Data to examine:

Organism: Fragaria vesca
Source: MapMan bin assignment (PLAZA 5.0)

Genes assigned to this bin (1):
- FvH4_3g22121

MapMan bin: Photosynthesis > photophosphorylation > photosystem II > photosynthetic acclimation > non-photochemical quenching (NPQ) > qH-type antenna quenching > NPQ-regulatory lipocalin (LCNP)
Identifier: 1.1.1.5.3.2.1
Parent terms: is a Photosynthesis > photophosphorylation > photosystem II > photosynthetic acclimation > non-photochemical quenching (NPQ) > qH-type antenna quenching
Glycine, serine, alanine, and threonine metabolism in Schlesneria paludicola DSM 18645
Subsystem of AGORA2 Schlesneria paludicola DSM 18645, a genome-scale metabolic model of Schlesneria paludicola DSM 18645, version 2.01. It holds 18 reactions and 40 genes.

1. aspartate kinase, irreversible (ASPKi)
   L-aspartate + ATP => 4-Phospho-L-aspartate + ADP  (cytosol)
   Genes: 1123242.3.2018.peg

2. aspartate-semialdehyde dehydrogenase (ASAD), EC 1.2.1.11
   L-Aspartate 4-semialdehyde + Nicotinamide adenine dinucleotide phosphate + hydrogenphosphate <=> 4-Phospho-L-aspartate + proton + Nicotinamide adenine dinucleotide phosphate - reduced  (cytosol)
   Genes: 1123242.3.3458_2.peg

3. Choline sulfate sulfohydrolase (CHOLSH), EC 3.1.6.6
   Choline sulfate + Water => Choline + proton + sulfate  (cytosol)
   Genes: g.24393.CDS.7527 or g.24393.CDS.7132 or g.24393.CDS.7743 or g.24393.CDS.2389 or g.24393.CDS.5924 or g.24393.CDS.6563

4. choline dehydrogenase (CHOLD), EC 1.1.1.-, 1.1.1.1
   Choline + Nicotinamide adenine dinucleotide => betaine aldehyde + proton + Nicotinamide adenine dinucleotide - reduced  (cytosol)
   Genes: g.24393.CDS.4818 or g.24393.CDS.4689 or g.24393.CDS.6897 or g.24393.CDS.988 or g.24393.CDS.431 or g.24393.CDS.4151

5. glycine hydroxymethyltransferase (GHMT2)
   L-serine + 5,6,7,8-Tetrahydrofolate => Glycine + Water + 5,10-Methylenetetrahydrofolate  (cytosol)
   Genes: 1123242.3.6221.peg

6. glycine-cleavage complex (GCCa), EC 1.4.4.2
   Glycine + proton + Lipoylprotein => S-Aminomethyldihydrolipoylprotein + Carbon dioxide  (cytosol)
   Genes: g.24393.CDS.4733 or g.24393.CDS.7390

7. glycine cleavage complex (GCCb), EC 2.1.2.10
   S-Aminomethyldihydrolipoylprotein + 5,6,7,8-Tetrahydrofolate => Dihydrolipolprotein + 5,10-Methylenetetrahydrofolate + Ammonium  (cytosol)
   Genes: ((g.24393.CDS.7128 or g.24393.CDS.3297) and g.24393.CDS.4320) or g.24393.CDS.4422

8. glycine-cleavage complex (GCCc), EC 1.8.1.4
   Dihydrolipolprotein + Nicotinamide adenine dinucleotide => proton + Lipoylprotein + Nicotinamide adenine dinucleotide - reduced  (cytosol)
   Genes: (unknown gene and (g.24393.CDS.7128 or g.24393.CDS.3297)) or (g.24393.CDS.7390 and (g.24393.CDS.3297 or g.24393.CDS.7128) and g.24393.CDS.4733)

9. glycine C-acetyltransferase irreversible (GLYATi)
   Acetyl-CoA + Glycine => L-2-amino-3-oxobutanoic acid + Coenzyme A  (cytosol)
   Genes: 1123242.3.6604_4.peg

10. homoserine dehydrogenase (NADH) (HSDx), EC 1.1.1.3
   L-homoserine + Nicotinamide adenine dinucleotide <=> L-Aspartate 4-semialdehyde + proton + Nicotinamide adenine dinucleotide - reduced  (cytosol)
   Genes: 1123242.3.2770.peg

11. homoserine dehydrogenase (NADPH) (HSDy), EC 1.1.1.3
   L-homoserine + Nicotinamide adenine dinucleotide phosphate <=> L-Aspartate 4-semialdehyde + proton + Nicotinamide adenine dinucleotide phosphate - reduced  (cytosol)
   Genes: 1123242.3.2770.peg

12. 3-Phospho-D-glycerateNAD+ 2-oxidoreductase (PGCDr), EC 1.1.1.95
   3-Phospho-D-glycerate + Nicotinamide adenine dinucleotide <=> 3-phosphonatooxypyruvate(3-) + proton + Nicotinamide adenine dinucleotide - reduced  (cytosol)
   Genes: 1123242.3.1596.peg or 1123242.3.2403.peg or 1123242.3.288.peg or 1123242.3.4711.peg or 1123242.3.5423.peg or 1123242.3.7623.peg or 1123242.3.7657.peg or 1123242.3.8091.peg

13. Phosphoserine Transaminase (PSERT), EC 2.6.1.52
   3-phosphonatooxypyruvate(3-) + L-glutamate => 2-Oxoglutarate + O-Phospho-L-serine  (cytosol)
   Genes: 1123242.3.1130_2.peg

14. serine-pyruvate aminotransferase (SPTc), EC 2.6.1.51
   Pyruvate + L-serine <=> L-alanine + 3-hydroxypyruvate  (cytosol)
   Genes: g.24393.CDS.6670 and g.24393.CDS.6670

15. Threonine Synthase (THRS), EC 4.2.3.1
   Water + O-phosphonato-L-homoserine(2-) => hydrogenphosphate + L-threonine  (cytosol)
   Genes: 1123242.3.2706.peg or 1123242.3.3955.peg

16. Threonine aldolase (THRAi)
   L-threonine => Acetaldehyde + Glycine  (cytosol)
   Genes: 1123242.3.2631.peg

17. L-threonine dehydrogenase (THRD), EC 1.1.1.103
   Nicotinamide adenine dinucleotide + L-threonine => L-2-amino-3-oxobutanoic acid + proton + Nicotinamide adenine dinucleotide - reduced  (cytosol)
   Genes: 1123242.3.137.peg

18. L-Threonine Deaminase (THRD_L), EC 4.3.1.19
   L-threonine => 2-Oxobutanoate + Ammonium  (cytosol)
   Genes: 1123242.3.1237_2.peg or 1123242.3.15_2.peg or 1123242.3.1621_3.peg
Citric acid cycle in Paeniclostridium sordellii W10
Subsystem of AGORA2 Paeniclostridium sordellii W10, a genome-scale metabolic model of Paeniclostridium sordellii W10, version 2.01. It holds 12 reactions and 11 genes.
Reactions are grouped by the subsystem they have in other AGORA2 strains.

reaction | equation | compartment | EC | gene rule | PMID
OOR2: 2-oxoglutarate synthase (irreversible) | CO2 + Reduced ferredoxin + Succinyl-CoA -> 2-Oxoglutarate + CoA + Oxidized ferredoxin + H+ | cytoplasm | - | Paeniclostridium_sordellii_W10__.RAST.CDS.1980 or Paeniclostridium_sordellii_W10__.RAST.CDS.3763 or Paeniclostridium_sordellii_W10__.RAST.CDS.1982 or Paeniclostridium_sordellii_W10__.RAST.CDS.3761 or Paeniclostridium_sordellii_W10__.RAST.CDS.1981 or Paeniclostridium_sordellii_W10__.RAST.CDS.3762 or Paeniclostridium_sordellii_W10__.RAST.CDS.1979 or Paeniclostridium_sordellii_W10__.RAST.CDS.3764 | -
SUCD4: succinate dehyrdogenase | FADH2 + Ubiquinone-8 <-> FAD + Ubiquinol-8 | cytoplasm | 1.3.99.1 | - | -
ACONT: Aconitase | Citrate <-> Isocitrate | cytoplasm | 4.2.1.3 | - | -
ICDHy: Isocitrate Dehydrogenase (NADP) | Isocitrate + NADP+ -> 2-Oxoglutarate + CO2 + NADPH | cytoplasm | 1.1.1.42 | - | -
CS: citrate synthase | Acetyl-CoA + H2O + Oxaloacetate -> Citrate + CoA + H+ | cytoplasm | 2.3.3.1, 2.3.3.16, 2.3.3.3 | - | -
FRD3: fumarate reductase | 2-Demethylmenaquinol 8 + Fumarate -> 2-Demethylmenaquinone 8 + Succinate | cytoplasm | 1.3.99.1 | - | -
SUCD1: succinate dehydrogenase | FAD + Succinate <-> FADH2 + Fumarate | cytoplasm | 1.3.5.2 | - | -
FRD7: fumarate reductase | Fumarate + Ubiquinol-8 -> Ubiquinone-8 + Succinate | cytoplasm | 1.3.99.1 | - | -
SUCDi: succinate dehydrogenase (irreversible) | Ubiquinone-8 + Succinate -> Fumarate + Ubiquinol-8 | cytoplasm | 1.3.5.2 | - | -
FUM: Fumarase | Fumarate + H2O <-> L-malate | cytoplasm | 4.2.1.2 | Paeniclostridium_sordellii_W10__.RAST.CDS.1507 or Paeniclostridium_sordellii_W10__.RAST.CDS.1508 | -
MDH: Malate Dehydrogenase | L-malate + NAD+ <-> H+ + NADH + Oxaloacetate | cytoplasm | 1.1.1.299, 1.1.1.37 | - | -
PPCKr: phosphoenolpyruvate carboxykinase | ATP + Oxaloacetate <-> ADP + CO2 + Phosphoenolpyruvate | cytoplasm | 4.1.1.49 | Paeniclostridium_sordellii_W10__.RAST.CDS.810 | -

Genes: Paeniclostridium_sordellii_W10__.RAST.CDS.1507, Paeniclostridium_sordellii_W10__.RAST.CDS.1508, Paeniclostridium_sordellii_W10__.RAST.CDS.1980, Paeniclostridium_sordellii_W10__.RAST.CDS.3763, Paeniclostridium_sordellii_W10__.RAST.CDS.1982, Paeniclostridium_sordellii_W10__.RAST.CDS.3761, Paeniclostridium_sordellii_W10__.RAST.CDS.1981, Paeniclostridium_sordellii_W10__.RAST.CDS.3762, Paeniclostridium_sordellii_W10__.RAST.CDS.1979, Paeniclostridium_sordellii_W10__.RAST.CDS.3764, Paeniclostridium_sordellii_W10__.RAST.CDS.810
Clusters of the STRING functional association network
Organism: Acidithiobacillus ferrooxidans ATCC 23270
Each line gives the genes, then the name.

cmk, engA, gpsA, AFE_RS10785, AFE_RS12660 -> Mixed, incl. Cytidylate kinase, and Ferrous iron transport protein B
miaB, AFE_RS02805, ybeY, AFE_RS02815, cutE -> Mixed, incl. AAA domain, and GTP metabolic process
pyrG, nhaA, dcd, mrp, AFE_RS12215 -> Pyrimidine nucleoside triphosphate biosynthetic process, and Sodium
aroE, argJ, argB, serB, argG, argF, argD, AFE_RS01935, pabB, argA, AFE_RS03140, AFE_RS03145, ispZ, AFE_RS03155, aroB, aroK, AFE_RS03580, serC, serA, pheA, hisC-2, aroF, tyrA, aroA, hisZ, aroC, aspC, trpA, trpB, trpF, asd, dapA, dapB, AFE_RS12260, AFE_RS13895, murU, AFE_RS13905, surA, AFE_RS13925, grxD, murA, hisG, hisD, hisC-1, hisB, hisH, hisA, hisF, hisIE, tatA, tatB, tatC, argC, tatA-2, trpC, trpD, pabA, trpE, argH, lysA -> Amino-acid biosynthesis, and TAT protein transport complex
aroE, argJ, argB, argG, argF, argD, AFE_RS01935, pabB, argA, aroB, aroK, serC, serA, pheA, hisC-2, aroF, tyrA, aroA, aroC, aspC, trpA, trpB, trpF, asd, dapA, dapB, AFE_RS12260, argC, trpC, trpD, pabA, trpE, argH, lysA -> Phenylalanine, tyrosine and tryptophan biosynthesis, and Arginine biosynthesis
aroE, pabB, aroB, aroK, serC, serA, pheA, hisC-2, aroF, tyrA, aroA, aroC, aspC, trpA, trpB, trpF, AFE_RS12260, trpC, trpD, pabA, trpE -> Phenylalanine, tyrosine and tryptophan biosynthesis
aroE, aroB, aroK, serC, serA, pheA, hisC-2, aroF, tyrA, aroA, aroC, aspC, AFE_RS12260 -> Phenylalanine, tyrosine and tryptophan biosynthesis
aroE, aroB, aroK, aroA, aroC -> Chorismate biosynthetic process
serC, serA, pheA, hisC-2, tyrA, aspC -> Novobiocin biosynthesis, and Serine biosynthesis
trpA, trpB, trpF, trpC, trpD, trpE -> Tryptophan biosynthesis
argJ, argB, argG, argF, argD, AFE_RS01935, argA, asd, dapA, dapB, argC, argH, lysA -> Arginine biosynthesis, and Lysine metabolic process
argJ, argB, argG, argF, argD, argA, argC, argH -> Arginine biosynthesis
AFE_RS01935, asd, dapA, dapB, lysA -> Lysine metabolic process
serB, AFE_RS03140, AFE_RS03145, ispZ, AFE_RS03155, AFE_RS03580, hisZ, AFE_RS13895, murU, AFE_RS13905, surA, AFE_RS13925, grxD, murA, hisG, hisD, hisC-1, hisB, hisH, hisA, hisF, hisIE, tatA, tatB, tatC, tatA-2 -> Mixed, incl. Histidine metabolism, and TAT protein transport complex
serB, AFE_RS03580, hisZ, AFE_RS13895, murU, AFE_RS13905, surA, AFE_RS13925, murA, hisG, hisD, hisC-1, hisB, hisH, hisA, hisF, hisIE -> Histidine metabolism, and Haloacid dehalogenase-like hydrolase
AFE_RS03580, hisZ, hisG, hisD, hisC-1, hisB, hisH, hisA, hisF, hisIE -> Histidine metabolism
hisB, hisH, hisA, hisF, hisIE -> Histidine metabolism
AFE_RS03140, AFE_RS03145, ispZ, AFE_RS03155, grxD -> Mixed, incl. BolA protein, and Glutaredoxin
AFE_RS00020, AFE_RS01180, purE, purK, glyA, AFE_RS01720, glnA, surE, metF, carB, carA, gltD, gltB, thyX, pyrF, pyrE, sohB, AFE_RS04575, AFE_RS04580, gcvT, gcvH, gcvP, gcvPB, pyrC-2, AFE_RS07685, guaB, guaA, folD, purA, purN, purM, purT, purF, purH, purD, pyrD, rdgB, purL, purC, purB, AFE_RS11575, gcvH-2, AFE_RS11670, gcvH-3, pyrC-1, pyrB, pyrR -> Ribonucleoside monophosphate metabolic process, and Glycine metabolic process
AFE_RS00020, AFE_RS01180, purE, purK, AFE_RS01720, surE, carB, carA, pyrF, pyrE, pyrC-2, AFE_RS07685, guaB, guaA, purA, purN, purM, purT, purF, purH, purD, pyrD, rdgB, purL, purC, purB, AFE_RS11575, pyrC-1, pyrB, pyrR -> Ribonucleoside monophosphate metabolic process, and FAD-binding domain, ferredoxin reductase-type
purE, purK, AFE_RS01720, surE, guaB, guaA, purA, purN, purM, purT, purF, purH, purD, rdgB, purL, purC, purB, AFE_RS11575 -> Purine nucleoside monophosphate biosynthetic process
purE, purK, purN, purM, purT, purF, purH, purD, purL, purC, purB -> De novo IMP biosynthetic process
purN, purM, purF, purD, purL -> De novo IMP biosynthetic process
surE, guaB, guaA, rdgB, AFE_RS11575 -> GMP biosynthetic process, and 5-nucleotidase activity
AFE_RS00020, AFE_RS01180, carB, carA, pyrF, pyrE, pyrC-2, pyrD, pyrC-1, pyrB, pyrR -> Pyrimidine biosynthesis, and FAD-binding domain, ferredoxin reductase-type
carB, carA, pyrC-2, pyrC-1, pyrB, pyrR -> Pyrimidine biosynthesis, and Dihydroorotase, conserved site
glyA, glnA, metF, gltD, gltB, thyX, sohB, AFE_RS04575, AFE_RS04580, gcvT, gcvH, gcvP, gcvPB, folD, gcvH-2, AFE_RS11670, gcvH-3 -> Glycine metabolic process, and Nitrogen metabolism
glnA, gltD, gltB, gcvT, gcvH, gcvP, gcvPB, gcvH-2, AFE_RS11670, gcvH-3 -> Glycine catabolic process, and Nitrogen metabolism
gcvT, gcvH, gcvP, gcvPB, gcvH-3 -> Glycine catabolic process
folB, pabC, secF, secD, tgt, queA, AFE_RS09510, AFE_RS09515, AFE_RS09530, folC, truA, AFE_RS09565, folP -> Mixed, incl. Folic acid metabolic process, and SecD/SecF GG Motif
secF, secD, tgt, queA, AFE_RS09510, AFE_RS09515 -> SecD/SecF GG Motif, and CBS domain
AFE_RS00650, fbp, tal, AFE_RS01995, icd, sucC, AFE_RS02010, sucD, gpmI-2, rpiA, AFE_RS03115, AFE_RS03555, eno, AFE_RS04490, AFE_RS07230, AFE_RS07785, AFE_RS08355, pyk, AFE_RS08365, AFE_RS08380, AFE_RS08400, AFE_RS08405, AFE_RS08410, gpmI-1, ppsA, tkt-1, AFE_RS08595, ppc, AFE_RS08760, gnd, zwf, xfp, AFE_RS10265, AFE_RS10685, tpiA, fumC, prsA, pgl, AFE_RS13045, pgi, AFE_RS13755, citZ, pdhC, pdhB, pdhA, AFE_RS14470, rpe, fba, pykA, pgk, gap, tkt-2, glpX -> Carbon metabolism
AFE_RS00650, fbp, tal, gpmI-2, rpiA, AFE_RS03555, eno, AFE_RS04490, AFE_RS07785, AFE_RS08355, pyk, AFE_RS08365, AFE_RS08380, AFE_RS08400, AFE_RS08405, AFE_RS08410, gpmI-1, ppsA, tkt-1, AFE_RS08595, ppc, AFE_RS08760, xfp, AFE_RS10265, AFE_RS10685, tpiA, prsA, AFE_RS13045, pgi, pdhC, pdhB, pdhA, AFE_RS14470, rpe, fba, pykA, pgk, gap, tkt-2, glpX -> Glycolysis / Gluconeogenesis, and Pentose phosphate pathway
AFE_RS00650, fbp, tal, gpmI-2, AFE_RS03555, eno, AFE_RS07785, AFE_RS08355, pyk, AFE_RS08365, AFE_RS08380, gpmI-1, ppsA, tkt-1, AFE_RS08595, ppc, xfp, AFE_RS10265, AFE_RS10685, tpiA, AFE_RS13045, pgi, AFE_RS14470, rpe, fba, pykA, pgk, gap, tkt-2, glpX -> Glycolysis / Gluconeogenesis, and Pentose phosphate pathway
fbp, tal, gpmI-2, eno, AFE_RS07785, AFE_RS08355, pyk, AFE_RS08365, AFE_RS08380, gpmI-1, tkt-1, AFE_RS08595, xfp, AFE_RS10265, AFE_RS10685, tpiA, AFE_RS13045, pgi, rpe, fba, pgk, gap, tkt-2, glpX -> Pentose phosphate pathway, and Glycolysis
gpmI-2, eno, AFE_RS07785, AFE_RS08355, pyk, AFE_RS08365, gpmI-1, AFE_RS08595, AFE_RS10265, tpiA, fba, pgk, gap -> Glycolysis, and Pentose phosphate pathway
One subsystem of AGORA2 Lachnospiraceae nov ERR2221266, a genome-scale metabolic model of Lachnospiraceae nov ERR2221266, version 2.01: 4 reactions and 6 genes.
Reactions are grouped by the subsystem they have in other AGORA2 strains.

1. ATP synthase (four protons for one ATP), EC 3.6.3.14
   ADP [cytoplasm] + 4 H+ [extracellular] + phosphate [cytoplasm] → ATP [cytoplasm] + H2O [cytoplasm] + 3 H+ [cytoplasm]
   Genes: unknown gene and ERR2221266.contigs.RAST.CDS.845 and ERR2221266.contigs.RAST.CDS.848 and ERR2221266.contigs.RAST.CDS.847 and unknown genes and ERR2221266.contigs.RAST.CDS.844 and ERR2221266.contigs.RAST.CDS.846 and unknown gene
   MetaNetX MNXR81785

2. NADH dehydrogenase (menaquinone-8 & 0 protons), EC 1.6.5.3
   H+ + Menaquinone 8 + NADH → Menaquinol 8 + NAD+  (cytoplasm)
   Genes: ERR2221266.contigs.RAST.CDS.2022
   MetaNetX MNXR83428

3. NADH dehydrogenase (ubiquinone-8 ), EC 1.6.5.3
   H+ + NADH + Ubiquinone-8 → NAD+ + Ubiquinol-8  (cytoplasm)
   Genes: ERR2221266.contigs.RAST.CDS.2022
   MetaNetX MNXR83430

4. NADH dehydrogenase (demethylmenaquinone-8 & 0 protons), EC 1.6.5.3
   2-Demethylmenaquinone 8 + H+ + NADH → 2-Demethylmenaquinol 8 + NAD+  (cytoplasm)
   Genes: ERR2221266.contigs.RAST.CDS.2022
   MetaNetX MNXR26765

Subsystem: Respiration
Organism: Glycine max
Source: MapMan bin assignment (PLAZA 5.0)

Nucleoporin (2):
LOC100786534, LOC100789177

Nucleoporin (2):
- LOC100781711 (nuclear pore complex protein NUP62)
- LOC100803385 (nuclear pore complex protein NUP62)

Nucleoporin (2):
LOC100776992, LOC100805204

Nucleoporin (2):
- LOC100791608 (nuclear pore complex protein NUP54)
- LOC100797030 (nuclear pore complex protein NUP54)

Nucleoporin (2):
- LOC100803145 (nuclear pore complex protein NUP35)
- LOC100783752 (uncharacterized LOC100783752)

MapMan bin: Protein translocation > nucleus > nucleocytoplasmic transport > nuclear pore complex (NPC) > central subcomplex
Identifier: 23.5.1.1.6
Parent terms: is a Protein translocation > nucleus > nucleocytoplasmic transport > nuclear pore complex (NPC)
Child terms with annotated genes: Protein translocation > nucleus > nucleocytoplasmic transport > nuclear pore complex (NPC) > central subcomplex > nucleoporin (NUP98) (2); Protein translocation > nucleus > nucleocytoplasmic transport > nuclear pore complex (NPC) > central subcomplex > nucleoporin (NUP62) (2); Protein translocation > nucleus > nucleocytoplasmic transport > nuclear pore complex (NPC) > central subcomplex > nucleoporin (NUP58) (2); Protein translocation > nucleus > nucleocytoplasmic transport > nuclear pore complex (NPC) > central subcomplex > nucleoporin (NUP54) (2); Protein translocation > nucleus > nucleocytoplasmic transport > nuclear pore complex (NPC) > central subcomplex > nucleoporin (NUP35) (2)
# Cornified envelope formation - Flavobacterium capsici
KEGG pathway fcj04382
Organism: Flavobacterium capsici (Prokaryotes > Bacteria > Bacteroidota > Flavobacterium)
Only part of this genome's gene assignments is listed here.
Class: Organismal Systems > Development and regeneration

Genes:
  RN605_01945: glycoside hydrolase family 30 beta sandwich domain-containing protein [K01201; EC 3.2.1.45]
  RN605_01950: glycoside hydrolase family 30 protein [K01201; EC 3.2.1.45]
  hutH (RN605_01325): (GenBank) histidine ammonia-lyase [K01745; EC 4.3.1.3]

Exercise description:
Check the entries above line by line and return each one containing the word "Ubiquinol".

Exercise result:
SUCD4: succinate dehyrdogenase | FADH2 + Ubiquinone-8 <-> FAD + Ubiquinol-8 | cytoplasm | 1.3.99.1 | - | -
FRD7: fumarate reductase | Fumarate + Ubiquinol-8 -> Ubiquinone-8 + Succinate | cytoplasm | 1.3.99.1 | - | -
SUCDi: succinate dehydrogenase (irreversible) | Ubiquinone-8 + Succinate -> Fumarate + Ubiquinol-8 | cytoplasm | 1.3.5.2 | - | -
   H+ + NADH + Ubiquinone-8 → NAD+ + Ubiquinol-8  (cytoplasm)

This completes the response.